bacterial bioluminescence in Stanieria cyanosphaera
Subsystem of Stanieria-Cyanosphaera (paromita98/RECONSTRUCTION-OF-GENOME-SCALE-METABOLIC-MODEL), a genome-scale metabolic model of Stanieria cyanosphaera. It holds 20 reactions and 4 genes.

1. Palmitoyl-CoA hydrolase (rxn00943_c0), EC 3.1.2.2
   H2O + Palmitoyl-CoA -> H+ + CoA + Palmitate  (cytosol)

2. Dodecanoyl-[acyl-carrier-protein] hydrolase (rxn06556_c0), EC 3.1.2.21
   H2O + Dodecanoyl-ACP -> H+ + ACP + ddca  (cytosol)
   Genes: NC_019748_1_3321211_3323508 or NC_019748_1_4736581_4734368 or NC_019765_1_283490_285493 or NC_019765_1_302594_305059

3. fatty-acyl-ACP hydrolase (rxn08433_c0), EC 3.1.2.14
   H2O + Decanoyl-ACP -> H+ + ACP + Decanoate  (cytosol)

4. fatty-acyl-ACP hydrolase (rxn08434_c0), EC 3.1.2.14
   H2O + Myristoyl-ACP -> H+ + ACP + Myristic acid  (cytosol)

5. fatty-acyl-ACP hydrolase (rxn08438_c0), EC 3.1.2.14
   H2O + Octanoyl-ACP -> H+ + ACP + octanoate  (cytosol)

6. decanoyl-CoA hydrolase (rxn08439_c0), EC 3.1.2.2
   H2O + Decanoyl-CoA -> H+ + CoA + Decanoate  (cytosol)

7. lauroyl-CoA hydrolase (rxn08440_c0), EC 3.1.2.2
   H2O + Lauroyl-CoA -> H+ + CoA + ddca  (cytosol)

8. myristoyl-CoA hydrolase (rxn08441_c0), EC 3.1.2.2
   H2O + Myristoyl-CoA -> H+ + CoA + Myristic acid  (cytosol)

9. Stearoyl-CoA hydrolase (rxn08444_c0), EC 3.1.2.2
   H2O + strcoa -> H+ + CoA + ocdca  (cytosol)

10. fatty-acyl-ACP hydrolase (rxn09456_c0), EC 3.1.2.14
   H2O + Octadecanoyl-ACP -> H+ + ACP + ocdca  (cytosol)

11. Icosanoyl-CoA hydrolase (rxn11710_c0), EC 3.1.2.2
   H2O + Icosanoyl-CoA -> 2 H+ + CoA + Arachidic acid  (cytosol)

12. Oleoyl-CoA hydrolase (rxn11711_c0), EC 3.1.2.2
   H2O + Oleoyl-CoA -> H+ + CoA + Oleate  (cytosol)

13. Linoleoyl-CoA hydrolase (rxn11712_c0), EC 3.1.2.2
   H2O + Linoleoyl-CoA -> 2 H+ + CoA + Linoleate  (cytosol)

14. rxn11713 (rxn11713_c0), EC 3.1.2.2
   H2O + alpha-Linolenoyl-CoA -> 2 H+ + CoA + Linolenate  (cytosol)

15. rxn11714 (rxn11714_c0), EC 3.1.2.2
   H2O + (5Z,8Z,11Z,14Z,17Z)-Icosapentaenoyl-CoA -> 2 H+ + CoA + Eicosapentaenoic acid  (cytosol)

16. rxn11715 (rxn11715_c0), EC 3.1.2.2
   H2O + (4Z,7Z,10Z,13Z,16Z,19Z)-Docosahexaenoyl-CoA -> 2 H+ + CoA + Docosahexaenoic acid  (cytosol)

17. rxn11716 (rxn11716_c0), EC 3.1.2.2
   H2O + gamma-Linolenoyl-CoA -> 2 H+ + CoA + Gamolenic acid  (cytosol)

18. rxn11717 (rxn11717_c0), EC 3.1.2.2
   H2O + 8,11,14-Icosatrienoyl-CoA -> 2 H+ + CoA + 8,11,14-Icosatrienoate  (cytosol)

19. rxn11718 (rxn11718_c0), EC 3.1.2.2
   H2O + Arachidonyl-CoA -> 2 H+ + CoA + Arachidonate  (cytosol)

20. RXN-9548 (rxn34724_c0), EC 3.1.2.14
   H2O + Stearoyl-[acyl-carrier protein] -> H+ + ACP + ocdca  (cytosol)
# # #
→ **TASK TO COMPLETE**:
Filter the data down to the lines that contain the string "Palmitoyl", and copy them.

→ **YOUR RESPONSE**:
1. Palmitoyl-CoA hydrolase (rxn00943_c0), EC 3.1.2.2
   H2O + Palmitoyl-CoA -> H+ + CoA + Palmitate  (cytosol)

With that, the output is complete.